Goeun Park: Myth debunked: Sadly, humans really don’t regenerate every seven years
Sometime between 11 a.m. and noon on Friday, I had a minor epiphany.
It came in the form of a mind-numbing headache, the kind that jolts down your spine and reminds you that yes, there is indeed a pinkish, squishy thing inside your skull.
To be honest, it wasn’t much of a life-changing insight. I’m aware that the word “epiphany” is typically reserved for great revelations, for divine inspiration, but…at the moment, it felt a little profound.
My not-really-an-epiphany was this. I had a brain tumor and it was going to kill me. I was going to keel over right then and there, in the middle of chemistry lecture.
The PowerPoint on enthalpy would be completely abandoned and the classroom would erupt in hysterical screams and sobs. Everyone would be so traumatized by my sudden death that the professor would have no choice but to cancel the upcoming midterm.
Then I’d forever be celebrated as the girl who sacrificed her life to save their GPAs.
In reality, that would never happen. After all, there are three inevitable things in life: death, taxes and midterms. That and I’m perfectly healthy and happy as I type this, several days later. But that Friday, for a terrifying second, biting the dust thanks to a freakish brain tumor was all I could think about.
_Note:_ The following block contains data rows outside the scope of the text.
Pathway: Glutathione metabolism - Hydra vulgaris (swiftwater hydra)
KEGG pathway hmg00480
Organism: Hydra vulgaris (swiftwater hydra) (Eukaryotes > Animals > other Eumetazoa > Cnidarians)
Class: Metabolism > Metabolism of other amino acids

Glutathione biosynthesis, glutamate => glutathione (module M00118, complete in this genome)
Step 1: L-Glutamate => gamma-L-Glutamyl-L-cysteine. ATP + L-Glutamate + L-Cysteine <=> ADP + Orthophosphate + gamma-L-Glutamyl-L-cysteine (R00894, EC 6.3.2.2). Catalysed by glutamate---cysteine ligase catalytic subunit: LOC100199320 (100199320), LOC100209717 (100209717); glutamate---cysteine ligase regulatory subunit: LOC100207837 (100207837), LOC101236611 (101236611).
Step 2: gamma-L-Glutamyl-L-cysteine => Glutathione. ATP + gamma-L-Glutamyl-L-cysteine + Glycine <=> ADP + Orthophosphate + Glutathione (R00497, EC 6.3.2.3). Catalysed by glutathione synthase: LOC100202655 (100202655).

Further reactions
* 5-Oxoproline => L-Glutamate. ATP + 5-Oxoproline + 2 H2O <=> ADP + Orthophosphate + L-Glutamate (R00251, EC 3.5.2.9). Catalysed by 5-oxoprolinase (ATP-hydrolysing): LOC100214754 (100214754).
* Glutathione => Glutathione disulfide. Hydrogen peroxide + 2 Glutathione <=> Glutathione disulfide + 2 H2O (R00274, EC 1.11.1.9). Catalysed by glutathione peroxidase: LOC100200492 (100200492), LOC101235936 (101235936), LOC101241207 (101241207).
* Glutathione => Cys-Gly + L-Glutamate. Glutathione + H2O <=> Cys-Gly + L-Glutamate (R00494, EC 3.4.19.13). Catalysed by gamma-glutamyltranspeptidase / glutathione hydrolase / leukotriene-C4 hydrolase: LOC100199986 (100199986), LOC100200581 (100200581), LOC100204534 (100204534), LOC100204795 (100204795), LOC100211105 (100211105), LOC100211142 (100211142), LOC100214058 (100214058), LOC100215758 (100215758).
* Cys-Gly => Glycine + L-Cysteine. Cys-Gly + H2O <=> L-Cysteine + Glycine (R00899, EC 3.4.11.1). Catalysed by leucyl aminopeptidase: LOC100206474 (100206474); cytosol aminopeptidase: LOC100197855 (100197855).
* Glutathione + L-Amino acid => (5-L-Glutamyl)-L-amino acid + Cys-Gly. Glutathione + L-Amino acid <=> Cys-Gly + (5-L-Glutamyl)-L-amino acid (R01262, EC 2.3.2.2). Catalysed by gamma-glutamyltranspeptidase / glutathione hydrolase / leukotriene-C4 hydrolase: LOC100199986, LOC100200581, LOC100204534, LOC100204795, LOC100211105, LOC100211142, LOC100214058, LOC100215758.
* Glutathione => Glutathione disulfide. Lipid hydroperoxide + 2 Glutathione <=> Lipid + Glutathione disulfide + 2 H2O (R03167, EC 1.11.1.12). Catalysed by phospholipid-hydroperoxide glutathione peroxidase: LOC100212361 (100212361), LOC100215761 (100215761).
* RX + Glutathione => R-S-Glutathione. RX + Glutathione <=> Halide + R-S-Glutathione (R03522, EC 2.5.1.18). Catalysed by glutathione S-transferase: LOC100203517 (100203517), LOC100204148 (100204148), LOC100204376 (100204376), LOC100208338 (100208338), LOC100214097 (100214097), LOC100215968 (100215968), LOC101237017 (101237017); prostaglandin-H2 D-isomerase / glutathione transferase: LOC100197723 (100197723), LOC100204251 (100204251), LOC100204542 (100204542), LOC100208696 (100208696), LOC100210824 (100210824), LOC100214004 (100214004), LOC100214342 (100214342), LOC105844189 (105844189); glutathione S-transferase P: LOC100207134 (100207134).
* R-S-Glutathione => R-S-Cysteinylglycine + L-Glutamate. R-S-Glutathione + H2O <=> R-S-Cysteinylglycine + L-Glutamate (R03916, EC 2.3.2.2). Catalysed by gamma-glutamyltranspeptidase / glutathione hydrolase / leukotriene-C4 hydrolase: LOC100199986, LOC100200581, LOC100204534, LOC100204795, LOC100211105, LOC100211142, LOC100214058, LOC100215758.
* R-S-Cysteinylglycine => S-Substituted L-cysteine + Glycine. R-S-Cysteinylglycine + H2O <=> S-Substituted L-cysteine + Glycine (R04951, EC 3.4.11.1). Catalysed by leucyl aminopeptidase: LOC100206474; cytosol aminopeptidase: LOC100197855.
* Glutathione <=> Cys-Gly + 5-Oxoproline (R11861, EC 4.3.2.7). Catalysed by glutathione-specific gamma-glutamylcyclotransferase: LOC100207977 (100207977), LOC100210826 (100210826).
* Glutathione => Glutathione disulfide. 2 Glutathione + ROOH <=> Glutathione disulfide + H2O + ROH (R12578, EC 1.11.1.27). Catalysed by peroxiredoxin 6: LOC100205201 (100205201).
* Tryparedoxin => Tryparedoxin disulfide. 2'-Deoxyribonucleoside diphosphate + Tryparedoxin disulfide + H2O <=> Ribonucleoside diphosphate + Tryparedoxin (R08363, EC 1.17.4.1). Catalysed by ribonucleoside-diphosphate reductase subunit M1: LOC100202999 (100202999); ribonucleoside-diphosphate reductase subunit M2: LOC100211917 (100211917).
* Trypanothione => Trypanothione disulfide. 2'-Deoxyribonucleoside diphosphate + Trypanothione disulfide + H2O <=> Ribonucleoside diphosphate + Trypanothione (R08364, EC 1.17.4.1). Catalysed by ribonucleoside-diphosphate reductase subunit M1: LOC100202999; ribonucleoside-diphosphate reductase subunit M2: LOC100211917.
* NADP+ => NADPH. Isocitrate + NADP+ <=> 2-Oxoglutarate + CO2 + NADPH + H+ (R00267, EC 1.1.1.42). Catalysed by isocitrate dehydrogenase: LOC100208927 (100208927).
* NADP+ => NADPH. 6-Phospho-D-gluconate + NADP+ <=> D-Ribulose 5-phosphate + CO2 + NADPH + H+ (R01528, EC 1.1.1.44). Catalysed by 6-phosphogluconate dehydrogenase: LOC100211738 (100211738).
* NADP+ => NADPH. beta-D-Glucose 6-phosphate + NADP+ <=> D-Glucono-1,5-lactone 6-phosphate + NADPH + H+ (R02736, EC 1.1.1.363, 1.1.1.49). Catalysed by glucose-6-phosphate 1-dehydrogenase: LOC100204193 (100204193).
* Ascorbate => Dehydroascorbate. Ascorbate + Hydrogen peroxide <=> Dehydroascorbate + 2 H2O (R00644, EC 1.11.1.11). Catalysed by L-ascorbate peroxidase: LOC100213023 (100213023).
* L-Ornithine => Putrescine. L-Ornithine <=> Putrescine + CO2 (R00670, EC 4.1.1.17). Catalysed by ornithine decarboxylase: LOC100202037 (100202037), LOC100213394 (100213394), LOC101238429 (101238429).
* Putrescine => Spermidine. S-Adenosylmethioninamine + Putrescine <=> 5'-Methylthioadenosine + Spermidine (R01920, EC 2.5.1.16). Catalysed by spermidine synthase: LOC100215302 (100215302).
* Cadaverine => Aminopropylcadaverine. S-Adenosylmethioninamine + Cadaverine <=> 5'-Methylthioadenosine + Aminopropylcadaverine (R08359, EC 2.5.1.16). Catalysed by spermidine synthase: LOC100215302.

Modules complete in this genome
* Glutathione biosynthesis, glutamate => glutathione (M00118)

The headache persisted for several minutes before it dissipated the same way it came, suddenly and unexpectedly. When my head quieted, it was as if the whole episode never happened. No bruises and no scars, just chemistry and a whole lot of confusion.
I assume my mental blackout wasn’t too much of a health concern since I felt fine right afterwards. But the questions still remain: What was that? And why was dying my first reaction?
I don’t know the answer. I don’t even remember a time when I wasn’t aware of my impermanence. Either my parents must have told me or I must have pieced it together myself. In my 6-year-old head, it might have gone like this: if flowers wilt and dogs go to dog heaven, people probably don’t last either…and now I’m hungry, is mom going to feed me soon?
Even now, I don’t think I’m capable of fully acknowledging it. I’ve been amusing myself on the fringe of this deep, dark realization that I will one day look like a Halloween decoration but right now, I still secretly think I’m invincible.
There’s a popular “fact” going around about how we replace every single one of our cells in seven years and essentially have a new body. In seven years, we die and become new. I thought that was the coolest thing in the world but, actually, that’s not true.
According to the always-reliable Internet, red blood cells live four months, skin cells live around 3 weeks, and brain cells live forever. Well, for as long as you live. The truth is not nearly as poetic as the seven year lifespan theory.
I don’t mean to be so macabre by rambling on such a depressing topic. Usually, I don’t even need to try to not think about how short everything is.
The day after the sham brain tumor scare, I went to my first cross-country meet as a spectator. Hundreds of runners gathered around the track and when the horn went off, the soil underneath me positively rumbled.
It was chilly by Southern California standards, overcast and mid-60s. The runners looped and looped around the course, and by mile four, they looked like they were actually dying. It was painful, watching how they gasped for air and strained for ground. But it was also…enthralling.
I’m not really sure why. It was just that those runners, who seemed seconds away from cardiac arrest, looked so much more alive than everyone on the sidelines.
Goeun Park graduated from Detroit Lakes High School and attends college in California.